* **Source records**:
------------------------------------------------------------------------

- 3 hydroxydecanoic acid + ATP + Coenzyme A → (R)-Hydroxydecanoyl-CoA + AMP + Diphosphate in the cytosol. R 3 Hydroxyacid Acyl CoA Synthetase  C100, encoded by k141_138_19.
- 3 oxo 4Z decenoyl CoA + H+ + Nicotinamide adenine dinucleotide phosphate - reduced ⇌ 3 Hydroxy 4Z decenoyl CoA + Nicotinamide adenine dinucleotide phosphate in the cytosol. 3R  3 Hydroxyacyl CoANADP oxidoreductase, encoded by k141_418_11.
- 3 Hydroxy 4Z decenoyl CoA ⇌ 2 trans 4 cis decadienoyl CoA + H2O in the cytosol. 3 hydroxyacyl Coa dehydratase   R  3 hydroxy  4Z  decenyl CoA, encoded by k141_99_67.
- 3 Hydroxy 4Z decenoyl CoA + H2O → 3 Hydroxy 4Z decenic acid + Coenzyme A + H+ in the cytosol. R hydroxy phenyl acyl CoA thioesterase  C101, no gene assigned.
- 3 Hydroxy 4Z decenic acid + ATP + Coenzyme A → 3 Hydroxy 4Z decenoyl CoA + AMP + Diphosphate in the cytosol. R 3 Hydroxyacid Acyl CoA Synthetase  C101, encoded by k141_138_19.
- 3-Oxododecanoyl-CoA + H+ + Nicotinamide adenine dinucleotide phosphate - reduced ⇌ (R)-3-Hydroxydodecanoyl-CoA + Nicotinamide adenine dinucleotide phosphate in the cytosol. R  Hydroxyacyl CoANADP oxidoreductase, encoded by k141_418_11.
- (R)-3-Hydroxydodecanoyl-CoA ⇌ Trans-Dodec-2-enoyl-CoA + H2O in the cytosol. 3 hydroxyacyl Coa dehydratase   3R  3 hydroxydodecanoyl CoA, encoded by k141_99_67.
- (R)-3-Hydroxydodecanoyl-CoA + H2O → 3 Hydroxydodecanoic acid + Coenzyme A + H+ in the cytosol. R hydroxy acyl CoA thioesterase  C120, no gene assigned.
- 3 Hydroxydodecanoic acid + ATP + Coenzyme A → (R)-3-Hydroxydodecanoyl-CoA + AMP + Diphosphate in the cytosol. R 3 Hydroxyacid Acyl CoA Synthetase  C120, encoded by k141_138_19.
- 3 oxo 5Z dodedecenyl CoA + H+ + Nicotinamide adenine dinucleotide phosphate - reduced ⇌ (R)-Hydroxydodecanoyl-5-en-CoA + Nicotinamide adenine dinucleotide phosphate in the cytosol. R  Hydroxyacyl CoANADP oxidoreductase, encoded by k141_418_11.
- (R)-Hydroxydodecanoyl-5-en-CoA ⇌ Trans cis dodedeca 2 5 dienoyl CoA + H2O in the cytosol. 3 hydroxyacyl Coa dehydratase   3R  3 hydroxy  5Z  dodedecenyl CoA, encoded by k141_99_67.
- (R)-Hydroxydodecanoyl-5-en-CoA + H2O → 3 Hydroxydodecanoic 5 en acid + Coenzyme A + H+ in the cytosol. R hydroxy acyl CoA thioesterase  C121, no gene assigned.
- 3 Hydroxydodecanoic 5 en acid + ATP + Coenzyme A → (R)-Hydroxydodecanoyl-5-en-CoA + AMP + Diphosphate in the cytosol. R 3 Hydroxyacid Acyl CoA Synthetase  C121, encoded by k141_138_19.
- 3 oxo 6Z dodedecenyl CoA + H+ + Nicotinamide adenine dinucleotide phosphate - reduced ⇌ 3 hydroxy 6Z dodedecenyl CoA + Nicotinamide adenine dinucleotide phosphate in the cytosol. R  Hydroxyacyl CoANADP oxidoreductase, encoded by k141_418_11.
- 3 hydroxy 6Z dodedecenyl CoA ⇌ Trans cis dodedec 2 6 dienoyl CoA + H2O in the cytosol. 3 hydroxyacyl Coa dehydratase   R  3 hydroxy  6Z  dodedecenyl CoA, encoded by k141_99_67.
- 3 hydroxy 6Z dodedecenyl CoA + H2O → 3 Hydroxydodecanoic 6 en acid + Coenzyme A + H+ in the cytosol. R hydroxy acyl CoA thioesterase  C121d6, no gene assigned.
- 3 Hydroxydodecanoic 6 en acid + ATP + Coenzyme A → 3 hydroxy 6Z dodedecenyl CoA + AMP + Diphosphate in the cytosol. R 3 Hydroxyacid Acyl CoA Synthetase  C121d6, encoded by k141_138_19.
- 3-Oxotetradecanoyl-CoA + H+ + Nicotinamide adenine dinucleotide phosphate - reduced ⇌ (R)-3-hydroxytetradecanoyl-coa + Nicotinamide adenine dinucleotide phosphate in the cytosol. 3R  3 Hydroxyacyl CoANADP oxidoreductase (EC 1.1.1.36), encoded by k141_418_11.
- (R)-3-hydroxytetradecanoyl-coa ⇌ H2O + Trans-Tetradec-2-enoyl-CoA in the cytosol. 3 hydroxyacyl Coa dehydratase   3R  3 hydroxytetradecanoyl CoA, encoded by k141_99_67.
- (R)-3-hydroxytetradecanoyl-coa + H2O → 3 Hydroxytetradecanoic acid + Coenzyme A + H+ in the cytosol. R hydroxy acyl CoA thioesterase  C140, no gene assigned.
- 3 Hydroxytetradecanoic acid + ATP + Coenzyme A → (R)-3-hydroxytetradecanoyl-coa + AMP + Diphosphate in the cytosol. R 3 Hydroxyacid Acyl CoA Synthetase  C140, encoded by k141_138_19.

------------------------------------------------------------------------

* **To do**: In full and without change, transcribe every line of the records above.

* **Task output**:
- 3 hydroxydecanoic acid + ATP + Coenzyme A → (R)-Hydroxydecanoyl-CoA + AMP + Diphosphate in the cytosol. R 3 Hydroxyacid Acyl CoA Synthetase  C100, encoded by k141_138_19.
- 3 oxo 4Z decenoyl CoA + H+ + Nicotinamide adenine dinucleotide phosphate - reduced ⇌ 3 Hydroxy 4Z decenoyl CoA + Nicotinamide adenine dinucleotide phosphate in the cytosol. 3R  3 Hydroxyacyl CoANADP oxidoreductase, encoded by k141_418_11.
- 3 Hydroxy 4Z decenoyl CoA ⇌ 2 trans 4 cis decadienoyl CoA + H2O in the cytosol. 3 hydroxyacyl Coa dehydratase   R  3 hydroxy  4Z  decenyl CoA, encoded by k141_99_67.
- 3 Hydroxy 4Z decenoyl CoA + H2O → 3 Hydroxy 4Z decenic acid + Coenzyme A + H+ in the cytosol. R hydroxy phenyl acyl CoA thioesterase  C101, no gene assigned.
- 3 Hydroxy 4Z decenic acid + ATP + Coenzyme A → 3 Hydroxy 4Z decenoyl CoA + AMP + Diphosphate in the cytosol. R 3 Hydroxyacid Acyl CoA Synthetase  C101, encoded by k141_138_19.
- 3-Oxododecanoyl-CoA + H+ + Nicotinamide adenine dinucleotide phosphate - reduced ⇌ (R)-3-Hydroxydodecanoyl-CoA + Nicotinamide adenine dinucleotide phosphate in the cytosol. R  Hydroxyacyl CoANADP oxidoreductase, encoded by k141_418_11.
- (R)-3-Hydroxydodecanoyl-CoA ⇌ Trans-Dodec-2-enoyl-CoA + H2O in the cytosol. 3 hydroxyacyl Coa dehydratase   3R  3 hydroxydodecanoyl CoA, encoded by k141_99_67.
- (R)-3-Hydroxydodecanoyl-CoA + H2O → 3 Hydroxydodecanoic acid + Coenzyme A + H+ in the cytosol. R hydroxy acyl CoA thioesterase  C120, no gene assigned.
- 3 Hydroxydodecanoic acid + ATP + Coenzyme A → (R)-3-Hydroxydodecanoyl-CoA + AMP + Diphosphate in the cytosol. R 3 Hydroxyacid Acyl CoA Synthetase  C120, encoded by k141_138_19.
- 3 oxo 5Z dodedecenyl CoA + H+ + Nicotinamide adenine dinucleotide phosphate - reduced ⇌ (R)-Hydroxydodecanoyl-5-en-CoA + Nicotinamide adenine dinucleotide phosphate in the cytosol. R  Hydroxyacyl CoANADP oxidoreductase, encoded by k141_418_11.
- (R)-Hydroxydodecanoyl-5-en-CoA ⇌ Trans cis dodedeca 2 5 dienoyl CoA + H2O in the cytosol. 3 hydroxyacyl Coa dehydratase   3R  3 hydroxy  5Z  dodedecenyl CoA, encoded by k141_99_67.
- (R)-Hydroxydodecanoyl-5-en-CoA + H2O → 3 Hydroxydodecanoic 5 en acid + Coenzyme A + H+ in the cytosol. R hydroxy acyl CoA thioesterase  C121, no gene assigned.
- 3 Hydroxydodecanoic 5 en acid + ATP + Coenzyme A → (R)-Hydroxydodecanoyl-5-en-CoA + AMP + Diphosphate in the cytosol. R 3 Hydroxyacid Acyl CoA Synthetase  C121, encoded by k141_138_19.
- 3 oxo 6Z dodedecenyl CoA + H+ + Nicotinamide adenine dinucleotide phosphate - reduced ⇌ 3 hydroxy 6Z dodedecenyl CoA + Nicotinamide adenine dinucleotide phosphate in the cytosol. R  Hydroxyacyl CoANADP oxidoreductase, encoded by k141_418_11.
- 3 hydroxy 6Z dodedecenyl CoA ⇌ Trans cis dodedec 2 6 dienoyl CoA + H2O in the cytosol. 3 hydroxyacyl Coa dehydratase   R  3 hydroxy  6Z  dodedecenyl CoA, encoded by k141_99_67.
- 3 hydroxy 6Z dodedecenyl CoA + H2O → 3 Hydroxydodecanoic 6 en acid + Coenzyme A + H+ in the cytosol. R hydroxy acyl CoA thioesterase  C121d6, no gene assigned.
- 3 Hydroxydodecanoic 6 en acid + ATP + Coenzyme A → 3 hydroxy 6Z dodedecenyl CoA + AMP + Diphosphate in the cytosol. R 3 Hydroxyacid Acyl CoA Synthetase  C121d6, encoded by k141_138_19.
- 3-Oxotetradecanoyl-CoA + H+ + Nicotinamide adenine dinucleotide phosphate - reduced ⇌ (R)-3-hydroxytetradecanoyl-coa + Nicotinamide adenine dinucleotide phosphate in the cytosol. 3R  3 Hydroxyacyl CoANADP oxidoreductase (EC 1.1.1.36), encoded by k141_418_11.
- (R)-3-hydroxytetradecanoyl-coa ⇌ H2O + Trans-Tetradec-2-enoyl-CoA in the cytosol. 3 hydroxyacyl Coa dehydratase   3R  3 hydroxytetradecanoyl CoA, encoded by k141_99_67.
- (R)-3-hydroxytetradecanoyl-coa + H2O → 3 Hydroxytetradecanoic acid + Coenzyme A + H+ in the cytosol. R hydroxy acyl CoA thioesterase  C140, no gene assigned.
- 3 Hydroxytetradecanoic acid + ATP + Coenzyme A → (R)-3-hydroxytetradecanoyl-coa + AMP + Diphosphate in the cytosol. R 3 Hydroxyacid Acyl CoA Synthetase  C140, encoded by k141_138_19.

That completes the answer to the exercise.